TASK TO COMPLETE. Beginning at the top of the listing, repeat each line exactly until the line with "Caption: to BAZ2A‐bound" has been repeated too.

RECORDS TO USE.
Column: EMBR-22-e53014-s007.xlsx-Sheet1-Unnamed_3
Caption: to BAZ2A‐bound C2 enhancers upon BAZ2A‐KD in PC3 cells (Fig 3C and D, Dataset **EV3**)  Dataset EV3  Click here for additional data file
Genes (684): MROH1, FBLN2, CD81, ABTB1, ARRDC3, PHF19, AMN, MKI67, ACSBG2, MXD4, PRX, RHBDF2, ZNF430, PBX4, NUDT16L1, ZYG11A, CD82, SCARB1, TOP1, PEX10, KCTD5, BNIP3, SENP8, TBX4, ZFAT, CCDC88C, POPDC2, SMIM5, ANPEP, NUDCD3, TPM2, FOXL1, GUCA1B, PCDHGC5, TAX1BP1, KDM4B, DDC, VOPP1, EIF4A2, ZMYND11, MCTP1, EPS8L2, MYL10, ADARB1, ZNF408, TSPAN9, FOXK1, FAM186B, HIP1R, KDM1B, FITM1, SLA2, GPR17, SUN1, CTBP2, RGS14, PLXNC1, MVK, ANO1, AACS, NINJ1, DSN1, SCNN1A, HDAC11, POR, HAUS3, PRKCZ, DLGAP4, SNPH, NCK2, UHRF1, EVL, GRM3, SH3BP2, SEMA6C, ACAA1, SHQ1, ARHGAP35, NDEL1, CHLSN, ORAI2, CD93, SH3BP4, SLC26A11, SIPA1L1, NR1D1, TECPR2, KCNE4, GPR78, SH2D3C, CYB561, ABI2, INSL3, SLC35A4, TBL2, LSM14B, MAST3, ASS1, TFAP4, USE1, DYNC1H1, N4BP3, HDAC7, SNTA1, SLC51A, TNS3, AANAT, BOC, ATF5, OSBPL2, PKD1L1, SH2B3, SYT11, EN1, EFR3B, RPS23, SALL4, UBL4A, PDXK, PRMT2IP, SOX4, BCR, ZNF469, HIVEP1, MED26, ZFYVE28, DOT1L, KLF4, TLR5, RIN3, WFS1, RASD1, CARM1, MYO7A, HRH1, POU3F2, ZNF627, SMNDC1, RBMX, KDM8, CTU2, JARID2, LCK, SSBP3, RAB3IL1, NPIPB11, MMP15, ARSG, MUC5B, RUNX1, NTPCR, PLXNA1, ST6GAL1, INPP5A, CPZ, CABLES1, SLAMF8, PDLIM4, HTRA1, SEMA3F, LAPTM4A, SLC6A6, ABLIM2, CCDC57, KIAA0513, RGS10, FZD7, NIPAL4, BCL2, CES3, EXOC3, WDR33, RENBP, RNF111, PTPRF, KLF16, CDKN2AIP, H6PD, PIK3CB, PTPRH, MLXIP, CERCAM, HEXB, ARHGEF18, UCP3, DUSP7, MOV10, DEGS2, SMKR1, TMOD1, CALCRL, GRHPR, TMEM184B, AK1, SDC1, PLEKHG3, NMT1, AMZ1, DPM2, KCTD6, GPR68, GLI2, GPT2, FOXK2, PRSS53, GINS2, DCK, GNAZ, MYOM3, PLXND1, ADAR, HMBOX1, ASGR1, TREX1, MAFK, FAM107A, ARL8B, MEF2A, SLC2A9, EFHD2, FLI1, MAPRE1, SS18L1, OSBPL5, MRPL38, SLC25A25, MORN3, SCAP, KLF6, RAB10, TRIM14, ATP6V0E2, EEIG1, UGGT1, PLD1, NAT10, CREB3, SLC25A10, INO80C, RPS14, AP1M1, HSPG2, TSLP, WDR20, PXMP2, DISC1, MPG, SPDEF, MRC2, MYBL2, DAPK2, PDK1, TNFSF14, DUSP2, PIK3CD, PYCR1, COL13A1, SPON2, MMD, PRKD1, CTDSP2, TAF8, MYO9B, FAM222A, GTF2IRD1, PROCR, MFNG, SPRY1, YWHAH, ARF6, RHOB, PDLIM7, LAT2, GIPC3, PXDN, GRK5, INTS1, SLC66A2, FOXC2, MGME1, AHRR, PACS2, MAPKAPK5, SNX21, SMARCA4, KRT8, PIH1D1, COL27A1, SLC35E2B, USP25, DIP2A, RGS3, LRSAM1, INPP5F, APOBEC3D, INF2, MAP2K2, TBX15, RBM20, ISYNA1, CTNNB1, TCF25, TBX2, TRAPPC10, LDLR, MAPK8IP3, RUFY1, GPER1, GYPC, UBP1, TACC3, SACK1C, KLC4, ITPKB, SRC, MIB1, RNF223, PARP2, SLC4A1, BRSK2, ANGPTL6, ZNF626, CCNK, LTB4R2, LTB4R, MYO15B, PEMT, ACYP1, BCAS4, ELFN2, WDR54, CSF2, PGF, ZNF664, MAP3K14, CAMK2B, PTPN4, PTTG1IP, CRTC1, POLR2C, ST3GAL2, SNX29, SERPINH1, PKN1, KIF3B, PKD1L2, TBC1D16, TMEM44, RPRM, INPP5D, AVL9, AKNA, TSPAN4, SLC35H1, ANKRD9, PLA1A, CASZ1, PCSK6, ZFAND4, RNF213, SERBP1, IGDCC4, SRPK2, TNRC18, ASB1, HIPK3, PPP2R5C, COBL, RASSF2, PIK3C2B, EZR, NFIX, PEF1, PDZD2, SULF2, SPC24, SKIL, ATP6V1F, FAM53A, GOLGA5, DPP9, AXIN2, IFFO2, SYDE1, BANP, STAT1, PDPN, ATP8B1, FBXO15, CTCF, CORO2A, NLRC5, OGDH, ACTB, LTBP2, GOLGA3, MLKL, PPP6R3, CD7, NISCH, RNF4, BGN, CMTM1, DSTN, QKI, CCDC40, PAQR6, PLCG2, TGFB3, GFI1, MAP1LC3A, CEP164, SCPEP1, ACSS1, SLC7A5, TMEM181, SDC3, FRMD8, ABHD12, CIMIP2B, XXYLT1, PDCD2L, BRI3, A4GALT, ZNF429, C10orf90, VSTM2L, NAALADL1, CYP46A1, TIPE1, RALGPS1, NIPA2, PLEKHH1, TGFBR3, C11orf16, WASF2, NCS1, NOS3, IFNAR1, PRR15L, SIM2, SUPT3H, PTCH2, BRSK1, MTCL2, CHCHD6, MED27, FASTKD4, TMEM161A, CDC7, RAB35, SUN2, ANGPTL4, ZMIZ2, UTS2, EFNB1, TET3, FAM117B, CAPZB, VGLL4, KCNIP3, USP35, DENND3, TFG, CDR2, MANBAL, S1PR1, CDH11, EMC10, MBOAT2, ZNF276, GNAQ, PREX1, FSCN1, GPR4, ALAS1, UNC50, TANGO2, LGMN, AP5Z1, GLTP, CAMSAP1, KLF2, ZMYND8, TP53I11, RTN4, CALM1, DNAJB6, WIPF3, GNA12, EVC, PACRG, TRAF3, CHID1, MCFD2, COX6B2, TBC1D24, ACACB, PHLPP1, KCNJ11, MAP3K4, CSDC2, LGALS3BP, RMI2, EML1, PRMT2, CSPG4, PIEZO1, GCOM1, EPHX1, SYNJ2, SLC25A19, PFKFB3, USP7, DOK4, CELSR1, ADCY8, KIF24, KCNK9, CHSY1, RAPSN, RHOD, ZNF22, ANGPTL2, PGS1, SORL1, F3, KIF21B, MYL9, QRICH2, TOP1MT, USP40, MAP1LC3B, TTYH2, SMAD7, GPR132, ADTRP, MICALL2, ORC6, FKBP1B, ZNF185, TNFSF10, FGFR4, FMNL2, VMAC, MYLK2, DGKA, GATA6, CCDC34, SLC27A1, ELN, EVPL, GABARAPL2, DLG1, PJA1, FBRSL1, SEMA4C, IMPA2, CUX1, BCL2A1, PLEKHM2, GPSM1, DUSP6, SSR2, CILP2, CSF1R, GRIP2, ADRM1, UNC13D, FOXC1, C1QL1, SYNGR1, PGPEP1, LRP5, TRPV1, WDR45, ABCG1, PLXNB2, ATG101, GALC, TIE1, TADA2B, KDM5C, HIP1, ZNF786, PSMB7, NIPSNAP3B, ICA1L, HSPA12B, TACC2, CASP8, HPD, ID3, LSM7, MLPH, S1PR4, LYL1, RILPL2, KIFC3, TOB1, RSPH3, CXCR4, C16orf95, ZNF704, ZFYVE21, RCN3, SMAD6, ADA, ITGB4, MAD1L1, SYF2, EHD1, DNAAF8, FASN, ADCK2, GTF2I, NOG, CHRAC1, ANAPC7, S100PBP, TBC1D30, QSOX2, RUNDC3B, PITRM1, HTRA3, MAFA, FEM1A, CLIC4, MBP, TBC1D14, ZNF236, PRKAR2B, ZFP36L2, BAIAP2, MDH2, RFC2, PYGB, KCNAB2, IRF4, NACAD, WDR45B, TYRO3, TMEM120A, JPH2, MSANTD1, GET4, PTPRS, FAM168B, TTYH3, PLIN4, CAMKK1, ARRDC2, TRPV3, TIMP2, ELAVL2, DAB2IP, WIPF1, ZNF506, SDR42E1, NTSR1, NCOR2, SLC66A3, PRPF3, PLA2G4B, AGTPBP1, PRR7, BIN1, TERT, COX8A, BEGAIN, VAV2, PHYHIP, CPNE2, FCHO1, OLFML2B, PAX5, SARAF, SKI, TMBIM6, SIPA1L3, PLCD1, TKT, EAF1, DOCK2

Column: EMBR-22-e53014-s008.xlsx-PC3_TIP5_bound_promoter-Unnamed_4
Caption: we found that all these HATs are highly expressed in metastatic prostate cancer (Fig **EV2**)  Dataset EV2  Click here for additional data file
Genes (388): PROK2, GRIN3A, SALL1, ADAMTS14, ADRB3, LCE1B, PCDHGA12, JOSD2, GARIN6, CNFN, KRT9, PCDHA1, LHFPL5, PIGX, CTRB2, PABPN1L, CHL1, THTPA, TAC3, LTF, COL21A1, BEND2, SLC60A1, TEKT4, ALPI, GLDN, TMT1A, BRSK2, FOXI2, CLVS2, OSGIN1, PCDH17, DCAF12L1, PROM1, FBXO24, PXMP4, CFAP92, NFAM1, LTBR, LCN10, HAMP, SLC24A4, BHMT, C1QB, FRMD1, LGALS7, TIAM1, HIPK4, OTUD6A, TMEM119, HRK, LRRC14, CLN3, PCDHB5, POU4F1, PNLIPRP2, DGKZ, HS3ST4, CALHM4, DNAAF10, SPO11, AQP8, KRTCAP3, SLC6A2, GPR148, MYOD1, PACSIN1, AP1S1, ACTR3C, GAS7, PAK5, KRTAP4-6, PLEK, KIF19, DMPK, PAK3, PLK5, ITGA11, DNAJB8, FLT1, SORCS3, IL36R, P2RX2, CILP, ZNF492, GOLM2, KCNQ3, NOTO, SMIM17, MAB21L1, TRIM60, NALF2, ANKRD62, KCNK5, TGFBR3, CPE, NCAN, ZIC2, PHEX, IL31, GAGE5, MT1H, LAYN, TM4SF5, AEBP2, ZNF177, FMR1NB, ST8SIA1, CLDN17, SLC2A2, GEMIN6, SYNM, SOBP, TEKT3, PRICKLE2, TAF7L, POU2AF3, OR7C2, PSG7, ZNF846, NUDT2, NRROS, DTX1, GBP5, CA5A, KLK7, LRRC52, TKTL2, MS4A12, GJA9, YY2, KRTAP10-6, NTF3, TNFRSF10D, TEX29, ZNRF3, SHISA7, GNAO1, WTIP, ADAMTS20, LSR, BPNT1, SOX5, SIX6, KRT81, DRD5, GPER1, ACKR1, DDB1, HTR1B, ST6GALNAC5, SLC22A3, BARX1, KY, EBI3, NPTX2, LGALS9, FAIM2, PPP1R3A, ZNF829, H2BW1, SH3GL2, PARP16, FAM180B, DRICH1, GSTM5, MSX1, FOXD4, FGF16, CETN1, CRYBB3, H3C12, OR52N2, KRTAP12-1, TEKT2, GPRIN2, COL11A1, NKX2-4, SYCE1L, NXPH1, PARP15, IRF4, KRTAP6-2, RIN1, GDF7, SELENOI, TM6SF1, MINAR1, ZNF582, KRTAP10-12, C11orf96, TRMU, KRT31, PCDHGC5, ZNF154, COL2A1, TRPM5, S100PBP, BEX3, CFAP46, ZBTB16, FOXE1, LHB, SKOR1, GLYATL1, ATG4D, SNN, ENPP5, EDN3, SELENOV, COL4A5, SLC4A3, RBMXL2, LRRC25, ANGPTL7, TAC1, ERG, AVPR1A, RASGRP3, ADCY1, CLDN10, ZNF420, LRRIQ4, ADAD1, SOX1, SLC26A8, CFAP54, C22orf42, KRTAP10-2, DNHD1, TRIM67, TCL1B, PCDHAC1, PHYHIP, SMIM22, CEACAM16, MTMR7, CLDN18, PDX1, MPO, NRG1, TMEM178B, MAP10, CLEC17A, ACVR1C, ZIC3, SLC25A2, CIDEA, CDH9, KLF8, TMEM94, EVX2, OR10G4, FAM110D, DGKK, RNF212, PRR15L, ZNF208, LRRC72, AKAP14, AHSP, TPSD1, FUT2, NLRP12, UROC1, HOXD10, P3H3, ADPRM, TSSK2, CMTM2, FUT9, ECRG4, FIGLA, PTGDR, TRH, GHSR, ARL10, REEP2, DCHS2, MRAS, ELAVL4, PAGE2, KCTD19, NMBR, TF, PRM2, NECAB1, PDZD4, AIRE, OTOP2, GNS, SPACA1, RAB6C, POPDC1, MYO1H, FBP2, MAN2B2, CDHR4, ADAMTS18, NEXMIF, ZNF660, DES, PCDHGA11, CLN6, AHCY, CT45A1, GNA15, CCK, KLHL38, PCDH19, GRM5, SPAG6, FAM9C, CCDC126, KHDRBS2, PAGE1, DUS4L, TSPYL6, KCND3, RAB17, SLC6A8, GRM3, PCDHA2, ADGRL4, NRG3, ERVV-2, STRA8, ARHGAP36, PAH, RTN4R, FAM25A, HHIPL1, OTOP1, CIZ1, CXCL5, SVEP1, APOBEC3F, TMPRSS12, AOX1, RTN4RL1, PNPLA5, OSGIN2, SLC38A4, LRRTM1, TLX3, RAB11FIP4, BTBD19, PDE10A, ZNF568, GJA4, CYP4F2, GET4, KIT, PCDHA6, SNAP91, CDC25B, VBP1, ZFP36L1, DYSF, CLDN25, OR51S1, HOATZ, RAX, HUS1B, SHKBP1, HSPB7, PRPF3, INSYN2A, CHRD, PABPC3, DPRX, OR10S1, C1orf146, RAB39B, SEMA4D, AHCTF1, SLC6A19, OTP, CTAG2, DIO1, TFDP3, VAT1L, C1QTNF8, CCL21, OR2L13, B4GALNT4, FIBIN, OTX2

ANSWER TO THIS PROBLEM.
Column: EMBR-22-e53014-s007.xlsx-Sheet1-Unnamed_3
Caption: to BAZ2A‐bound C2 enhancers upon BAZ2A‐KD in PC3 cells (Fig 3C and D, Dataset **EV3**)  Dataset EV3  Click here for additional data file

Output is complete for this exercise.